During the 1930s Alex and Annie operated a small grocery shop in their home on Armstrong St. In the depths of the depression my father, who was a railroader, got very little work and we were often short of cash. At those times our credit was good and we could always get the essentials at the Morans. There were lots of card games and visits to and fro. Uncle Alex was also a fiddle player and he and Aunt Em Delaney played for dancing and entertainment.
— Emmett Patrick Sloan, Memories of the Morans (2007)
Ancestry.ca has an extremely useful database of voters lists: “Canada, Voters Lists, 1935-1980.” These lists can be used as a census substitute of sorts, although of course they only include adult citizens (age 21 and over until 1970, at which point the voting age was lowered to 18). They can help to discover and/or verify addresses, and they may also provide some useful information on occupations.
But as with the Canadian census (and the US federal census, for that matter, and the UK census too), these voters lists tend to erase evidence of occupation for married women. Well, perhaps “erase” is too strong a term? it suggests an act of commission, when what we are dealing with, arguably, is an act of omission.
My great-grandparents Alex (Alexander Michael) and Annie (Anna Maria Benton) Moran had a grocery store, a small “mom-and-pop” operation at the front of their house on Armstrong St. Here they are in the 1935 List of Electors (Victoria Ward, City of Ottawa), with my grandparents Allan Jerome Moran and Mary Catherine Lahey (here listed as Mrs Allan [W] [= Wife], married woman) listed just below:
Notice how Alex and Annie’s “mom-and-pop” operation has become a “pop” operation in this document: Moran, Alexander is listed as a “grocery store proprietor,” while his wife Annie (Mrs Alexander, [W] [= Wife]) is given the occupational designation of “married woman.”
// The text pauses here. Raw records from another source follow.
83. UDP-N-acetylmuramoyl-L-alanyl-D-glutamate synthetase, EC 6.3.2.9
   ATP + D-Glutamate + UDP-N-acetylmuramoyl-L-alanine => ADP + H+ + Phosphate + UDP-N-acetylmuramoyl-L-alanyl-D-glutamate  (cytosol)
   Genes: murD

84. UDP-N-acetylmuramoyl-L-alanyl-D-glutamyl-meso-2,6-diaminopimelate synthetase, EC 6.3.2.13
   Meso-2,6-Diaminoheptanedioate + ATP + UDP-N-acetylmuramoyl-L-alanyl-D-glutamate => ADP + H+ + Phosphate + UDP-N-acetylmuramoyl-L-alanyl-D-gamma-glutamyl-meso-2,6-diaminopimelate  (cytosol)
   Genes: CVOLT_RS00545

85. Alpha-D-glucose cytidylyltransferase, EC 2.7.7.33
   CTP + D-Glucose 1-phosphate + H+ <=> Diphosphate + CDP-glucose  (cytosol)
   Genes: rfbF

86. CDP glucose 4 6 dehydratase, EC 4.2.1.45
   CDP-glucose => H2O + CDP-4-dehydro-6-deoxy-D-glucose  (cytosol)

87. CDP 4 dehydro 6 deoxyglucose reductase
   H+ + Nicotinamide adenine dinucleotide - reduced + CDP-4-dehydro-6-deoxy-D-glucose => H2O + Nicotinamide adenine dinucleotide + CDP-4-dehydro-3-6-dideoxy-D-glucose  (cytosol)

88. CDP abequose synthase
   H+ + Nicotinamide adenine dinucleotide - reduced + CDP-4-dehydro-3-6-dideoxy-D-glucose => Nicotinamide adenine dinucleotide + CDP-abequose  (cytosol)

89. Glucose-1-phosphate thymidylyltransferase, EC 2.7.7.24
   DTTP + D-Glucose 1-phosphate + H+ => DTDPglucose + Diphosphate  (cytosol)
   Genes: rfbF

90. DTDPglucose 4,6-dehydratase, EC 4.2.1.46
   DTDPglucose => DTDP-4-dehydro-6-deoxy-D-glucose + H2O  (cytosol)
   Genes: CVOLT_RS01530 or CVOLT_RS06180

91. DTDP-4-dehydrorhamnose 3,5-epimerase, EC 5.1.3.13
   DTDP-4-dehydro-6-deoxy-D-glucose => DTDP-4-dehydro-6-deoxy-L-mannose  (cytosol)
   Genes: rfbC

92. DTDP-4-dehydrorhamnose reductase, EC 1.1.1.133
   DTDP-4-dehydro-6-deoxy-L-mannose + H+ + Nicotinamide adenine dinucleotide phosphate - reduced => DTDP-L-rhamnose + Nicotinamide adenine dinucleotide phosphate  (cytosol)

93. UTP-glucose-1-phosphate uridylyltransferase (irreversible), EC 2.7.7.9
   D-Glucose 1-phosphate + H+ + UTP => Diphosphate + UDPglucose  (cytosol)
   Genes: galU

94. UDPglucose 6-dehydrogenase, EC 1.1.1.22
   H2O + 2 Nicotinamide adenine dinucleotide + UDPglucose => 3 H+ + 2 Nicotinamide adenine dinucleotide - reduced + UDP-D-glucuronate  (cytosol)
   Genes: CVOLT_RS01475 or CVOLT_RS01515

95. Glutamine-fructose-6-phosphate transaminase, EC 2.6.1.16
   D-Fructose 6-phosphate + L-Glutamine => D-Glucosamine 6-phosphate + L-Glutamate  (cytosol)
   Genes: glmS

96. Phosphoglucosamine mutase, EC 5.4.2.10
   D-Glucosamine 1-phosphate <=> D-Glucosamine 6-phosphate  (cytosol)
   Genes: glmM

97. Glutamate racemase, EC 5.1.1.3
   D-Glutamate <=> L-Glutamate  (cytosol)
   Genes: murI

98. O-antigen Acetyl-Transferase
   Acetyl-CoA + Undecaprenyl diphosphate galactose-rhamnose-mannose-abequose => Coenzyme A + Undecaprenyl diphosphate galactose-rhamnose-mannose-abequose-acetyl  (cytosol)

99. Undecaprenyl-diphosphatase
   H2O + Undecaprenyl diphosphate => H+ + Phosphate + Undecaprenyl phosphate  (cytosol)
   Genes: CVOLT_RS00140

100. Undecaprenyl phosphate 4-amino-4-deoxy L-arabinose synthase
   Undecaprenyl phosphate + Uridine 5''-diphospho-{beta}-4-deoxy-4-amino-L-arabinose => Undecaprenyl phosphate-4-amino-4-deoxy-L-arabinose + UDP  (cytosol)

Genes: fabZ, CVOLT_RS01290, CVOLT_RS04555, CVOLT_RS03210, CVOLT_RS06320, CVOLT_RS01285, glmU, rfbF, galU, glmS, murI, WP_039665105.1, glmM, rfbC, CVOLT_RS01530, CVOLT_RS06180, CVOLT_RS00545, murA, murG, murD, murC, CVOLT_RS00750, CVOLT_RS00140, CVOLT_RS01475, CVOLT_RS01515, CVOLT_RS03225

Subsystem: Cell Envelope Biosynthesis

In the 1945 List of Electors (Dalhousie Ward, Ottawa West, City of Ottawa) the widowed Annie Moran (“Moran, Mrs. A.”) can be found at 390 Bronson Ave., Apt. 1. Also at 390 Bronson, Apt. 1 is Annie (Benton) Moran’s sister-in-law, Mary Emilia Moran (Mrs. E. J. [Edward Joseph] Delaney); and a Wesley McNight, soldier, and his wife:
Interestingly enough, my great-grandmother’s occupation is listed here as “retired.” Retired from her former occupation of “married woman”? Well, I suppose that makes sense, given that she was now a widow!